• **What is expected**: Track down every line below that holds "platelet" and copy it.

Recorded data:

MNXR129734: beta-galactosidase

Reaction: beta-D-galactose (MNXM112) + 4-Bromoisoquinoline (MNXM166326) = 4-Bromoisoquinyl-beta-D-galactopyranoside (MNXM166327) + H2O (WATER)
Not balanced or not checked.
Compounds:
- beta-D-galactose (MNXM112; chebi:27667), C6H12O6, charge 0, SMILES OC[C@H]1O[C@@H](O)[C@H](O)[C@@H](O)[C@H]1O
- 4-Bromoisoquinoline (MNXM166326; sabiorkM:25339), C9H6BrN, charge 0, SMILES BrC1=CN=CC2=CC=CC=C12
- 4-Bromoisoquinyl-beta-D-galactopyranoside (MNXM166327; sabiorkM:25318)
- H2O (WATER; mnx:WATER), H2O, charge 0, SMILES [H]O[H]
EC numbers: 3.2.1.23 (beta-galactosidase)

The same reaction in each source database:
- SABIO-RK 10457: H2O + 4-Bromoisoquinyl-beta-D-galactopyranoside = beta-D-Galactose + 4-Bromoisoquinoline
(9)
Reaction: PAR1-active (F2R) {active} → PAR1-active (F2R) {O-phospho-L-serine, O-phospho-L-threonine}
Compartment: integral to membrane
Catalysed by: GRK3
References, PMID: 10893235, 8955127, 7961693, 8288570
Leads to: step 20

(10) Complex assembly
Reaction: Gi family/GDP/Gbeta gamma {inactive} + GTP → GNB1/GNG2 {active} + GDP + Gi family/GTP {active, form 2}
Catalysed by: PAR1-active (F2R) {active} [integral to membrane]
Where:
  Gi family/GDP/Gbeta gamma {inactive} = complex of Gi family, GNG2, GDP, GNB1
  Gi family = any of GNAI2, GNAI3, GNAO2, GNAO1, GNAZ, GNAI1
  GNB1/GNG2 {active} = complex of GNG2, GNB1
References, PMID: 1328213, 8982657, 1845999, 8132575, 17303701, 8458876, 12039967
Leads to: step 11, step 12, step 15, step 17, cAMP biosynthetic process

(11)
Reaction: PLC beta → PLC beta {active} [plasma membrane]
Catalysed by: Gi family/GTP {active, form 2}
Where:
  PLC beta = any of PLC beta 3 (PLCB3), PLC beta 2 (PLCB2), PLC beta 1 (PLCB1)
  PLC beta {active} = any of PLC beta 3 (PLCB3), PLC beta 2 (PLCB2), PLC beta 1 (PLCB1)
References, PMID: 1328213
Leads to: step 13

(12)
Reaction: PLC beta → PLC beta {active} [plasma membrane]
Catalysed by: GNB1/GNG2 {active}
References, PMID: 1328213, 12039967
Leads to: step 13

(13)
Reaction: PI-4-5-P2 [plasma membrane] → DAG [plasma membrane] + IP3
Catalysed by: PLC beta {active} [plasma membrane]
References, PMID: 7683662, 1328213, 8557676, 9296496
Leads to: step 14

(14) Transport
Reaction: Ca2+ → Ca2+ [cytoplasm]
Catalysed by: IP3
References, PMID: 7683662, 1313429, 8132575, 9296496, 8145852

(15)
Reaction: TRPC6 → TRPC6 {active}
Catalysed by: Gi family/GTP {active, form 2}
References, PMID: 17197445
Leads to: step 16

(16) Transport
Reaction: Ca2+ [extracellular region] → Ca2+ [cytoplasm]
Catalysed by: TRPC6 {active}
References, PMID: 17197445

(17) Complex assembly
Reaction: GNB1/GNG2 {active} + PI3K {form 2} → G beta/gamma/PI3K {active}
Where:
  PI3K {form 2} = complex of P110-alpha (PIK3CA), PIK3R1
  G beta/gamma/PI3K {active} = complex of P110-alpha (PIK3CA), PIK3R1, GNG2, GNB1
References, PMID: 12215488, 10224146
Leads to: step 18, platelet aggregation, MAPKKK cascade

(18) Complex assembly
Inputs: G beta/gamma/PI3K {active}
References, PMID: 12215488

(19)
Reaction: PAR1-active (F2R) {active} → PAR1-active (F2R) {O-phospho-L-serine, O-phospho-L-threonine}
Compartment: integral to membrane
Catalysed by: GRK5 (GRK3)
Positive regulators: the process Endothelial Cell
References, PMID: 10861009, 10893235, 8955127, 7961693
Leads to: step 20

(20) Transport
Reaction: PAR1-active (F2R) {O-phospho-L-serine, O-phospho-L-threonine} [integral to membrane] → PAR1-active (F2R) {O-phospho-L-serine, O-phospho-L-threonine} [clathrin-coated vesicle]
Catalysed by: Dynamin/GTP
Where:
  Dynamin/GTP = complex of Dynamin (DNM1), GTP
  Dynamin (DNM1) = any of DNM1 {S-palmitoyl-L-cysteine at 447}, Dynamin 2 (DNM2) {S-palmitoyl-L-cysteine at 399}
References, PMID: 7730369, 7683662, 10893235, 15023990
Leads to: step 21

(21) Transport
Reaction: PAR1-active (F2R) {O-phospho-L-serine, O-phospho-L-threonine} [clathrin-coated vesicle] → PAR1-active (F2R) {O-phospho-L-serine, O-phospho-L-threonine} [early endosome]
References, PMID: 8390469, 7961693
Leads to: step 22

(22) Transport
Reaction: PAR1-active (F2R) {O-phospho-L-serine, O-phospho-L-threonine} [early endosome] → PAR1-active (F2R) {O-phospho-L-serine, O-phospho-L-threonine} [lysosome]
Catalysed by: SNX1 [endosome]
Negative regulators: SNX1/SNX2
Where:
  SNX1/SNX2 = complex of SNX1 {inactive}, SNX2
References, PMID: 12058063, 8390469, 7961693, 16407403

(23) Transport with reaction
Reaction: VASP [cytoplasm] → VASP {active} [focal adhesion]
Catalysed by: zyxin {active} [focal adhesion]
References, PMID: 19690217
Leads to: positive regulation of stress fiber assembly

(24) Complex assembly
Reaction: beta Arrestin1 (ARRB1) + PAR1-active (F2R) {active} [integral to membrane] → PAR1/beta Arrestin1
Where:
  PAR1/beta Arrestin1 = complex of beta Arrestin1 (ARRB1), PAR1 (F2R) {inactive}
References, PMID: 14699102, 11694535

(25) Complex assembly
Reaction: PAR1/PAR3 → PAR1/PAR3 {active} + PAR1 propeptide (F2R)
Compartment: integral to membrane
Catalysed by: Thrombin (F2)
Where:
  PAR1/PAR3 = complex of PAR3 (F2RL2), PAR1 (F2R)
  PAR1/PAR3 {active} = complex of PAR3 (F2RL2), PAR1-active (F2R) {active}
References, PMID: 7608215, 1328213, 1717851, 1654318, 1652467, 8145852, 17376866, 7683662, 1310695, 1313429, 1672265, 8206902
Leads to: step 26

(26) Complex assembly
Reaction: G13/GDP/G beta/gamma {inactive} [plasma membrane] + GTP → GDP + G13/GTP {active, form 2} [plasma membrane] + GNB1/GNG2
Catalysed by: PAR1/PAR3 {active} [integral to membrane]
References, PMID: 17376866, 14528298, 8290554, 10922491
Leads to: step 27

(27) Complex assembly
Reaction: G13/GTP {active, form 2} [plasma membrane] + p115RhoGEF (ARHGEF1) → G13/GTP/p115RhoGEF {active} [plasma membrane]
Where:
  G13/GTP/p115RhoGEF {active} = complex of G13 (GNA13) {S-palmitoyl-L-cysteine at 14, S-palmitoyl-L-cysteine at 18, S-palmitoyl-L-cysteine at 37}, p115RhoGEF (ARHGEF1), GTP
References, PMID: 17298951
Leads to: step 30

(28) Transport with reaction
Reaction: PKC alpha (PRKCA) → PKC alpha (PRKCA) {active, O-phospho-L-serine at 657} [plasma membrane]
Catalysed by: DAG | Ca2+ [cytoplasm]
References, PMID: 17197445
Leads to: step 29

(29) Complex assembly
Reaction: RhoA/GDP/RHOGDI {inactive} [plasma membrane] → RHOGDI (ARHGDIA) {inactive, O-phospho-L-serine at 101, O-phospho-L-serine at 174} + RhoA/GDP {inactive} [plasma membrane]
Catalysed by: PKC alpha (PRKCA) {active, O-phospho-L-serine at 657} [plasma membrane]
Where:
  RhoA/GDP/RHOGDI {inactive} = complex of RHOGDI (ARHGDIA), GDP, RHOA
  RhoA/GDP {inactive} = complex of GDP, RHOA
References, PMID: 17197445
Leads to: step 33, step 34, step 30

(30)
Reaction: RhoA/GDP {inactive} [plasma membrane] + GTP → GDP + RhoA/GTP {active} [plasma membrane]
Catalysed by: G13/GTP/p115RhoGEF {active} [plasma membrane]
Where:
  RhoA/GTP {active} = complex of GTP, RHOA
References, PMID: 14528298, 17298951
Leads to: step 31

(31)
Reaction: ROCK1-ROCK2 → ROCK1-ROCK2 {active}
Catalysed by: RhoA/GTP {active} [plasma membrane]
Where:
  ROCK1-ROCK2 = any of ROCK2, ROCK1
  ROCK1-ROCK2 {active} = any of ROCK2, ROCK1
References, PMID: 14528298
Leads to: step 32

(32)
Reaction: myosin II complex {form 2} → myosin II complex {active}
Catalysed by: ROCK1-ROCK2 {active}
Where:
  myosin II complex {form 2} = complex of MYL2
  myosin II complex {active} = complex of MYL2 {phosphorylated residue}
References, PMID: 11307824, 14528298
Leads to: platelet aggregation, Regulation of Cell Shape, chemotaxis

(33)
Reaction: RhoA/GDP {inactive} [plasma membrane] + GTP → GDP + RhoA/GTP {active} [plasma membrane]
Catalysed by: p115RhoGEF (ARHGEF1) {active}
References, PMID: 10480888, 10364236
Leads to: step 35, step 36

(34)
Reaction: RhoA/GDP {inactive} [plasma membrane] + GTP → GDP + RhoA/GTP {active} [plasma membrane]
Catalysed by: AKAP13 {active}
References, PMID: 10480888, 10364236
Leads to: step 35, step 36

(35)
Reaction: PKN (PKN1) → PKN (PKN1) {active}
Catalysed by: RhoA/GTP {active} [plasma membrane]
References, PMID: 18713748
Leads to: regulation of vascular permeability, focal adhesion assembly

(36)
Reaction: ROCK1-ROCK2 → ROCK1-ROCK2 {active}
Catalysed by: RhoA/GTP {active} [plasma membrane]
References, PMID: 10364236, 18713748
Leads to: regulation of vascular permeability, positive regulation of stress fiber assembly

(37) Transport with reaction
Reaction: PKC delta (PRKCD) → PKC delta (PRKCD) {active} [plasma membrane]
Catalysed by: DAG
References, PMID: 17210830
Leads to: step 38

(38)
Reaction: eNOS (NOS3) → eNOS (NOS3) {active, O-phospho-L-serine at 1179}
Catalysed by: PKC delta (PRKCD) {active} [plasma membrane] | Ca2+ [cytoplasm]
References, PMID: 17210830

(39) Transport with reaction
Reaction: Classical PKCs → Classical PKCs {active} [plasma membrane]
Catalysed by: Ca2+ [cytoplasm] | DAG
Where:
  Classical PKCs = any of PRKCG, PRKCB1, PRKCB2, PKC alpha (PRKCA)
  Classical PKCs {active} = any of PRKCG, PRKCB1, PRKCB2, PKC alpha (PRKCA)
References, PMID: 9296496
Leads to: step 40, platelet aggregation, MAPKKK cascade

(40)
Inputs: Classical PKCs {active}
Compartment: plasma membrane
References, PMID: 16709572, 12215488

Participating genes (44): AKAP13, ARHGDIA, ARHGEF1, ARRB1, DNM1, DNM2, F2, F2R, F2RL2, GNA11, GNA12, GNA13, GNA14, GNA15, GNAI1, GNAI2, GNAI3, GNAO1, GNAQ, GNAZ, GNB1, GNG2, GRK3, MYL2, NOS3, P29777, PIK3CA, PIK3R1, PKN1, PLCB1, PLCB2, PLCB3, PRKCA, PRKCB, PRKCD, PRKCG, RHOA, ROCK1, ROCK2, SNX1, SNX2, TRPC6, VASP, ZYX

Name of the pathway: PAR1-mediated thrombin signaling events
NCI-Nature Pathway Interaction Database thrombin_par1_pathway

Outcomes:
- platelet aggregation: positive regulators: myosin II complex {active}
- platelet aggregation: positive regulators: Classical PKCs {active}
- platelet aggregation: positive regulators: G beta/gamma/PI3K {active}
- Regulation of Cell Shape: positive regulators: myosin II complex {active}
- chemotaxis: positive regulators: myosin II complex {active}
- chemotaxis: positive regulators: Dendritic Cell
- positive regulation of stress fiber assembly: positive regulators: VASP {active}
- positive regulation of stress fiber assembly: positive regulators: ROCK1-ROCK2 {active}
- regulation of vascular permeability: positive regulators: ROCK1-ROCK2 {active}
- regulation of vascular permeability: positive regulators: zyxin {active}
- regulation of vascular permeability: positive regulators: PKN (PKN1) {active}
- focal adhesion assembly: positive regulators: PKN (PKN1) {active}
- MAPKKK cascade: positive regulators: Classical PKCs {active}
- MAPKKK cascade: positive regulators: G beta/gamma/PI3K {active}
- cAMP biosynthetic process: negative regulators: Gi family/GTP {active, form 2}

• **Final answer**:
Leads to: step 18, platelet aggregation, MAPKKK cascade
Leads to: platelet aggregation, Regulation of Cell Shape, chemotaxis
Leads to: step 40, platelet aggregation, MAPKKK cascade
- platelet aggregation: positive regulators: myosin II complex {active}
- platelet aggregation: positive regulators: Classical PKCs {active}
- platelet aggregation: positive regulators: G beta/gamma/PI3K {active}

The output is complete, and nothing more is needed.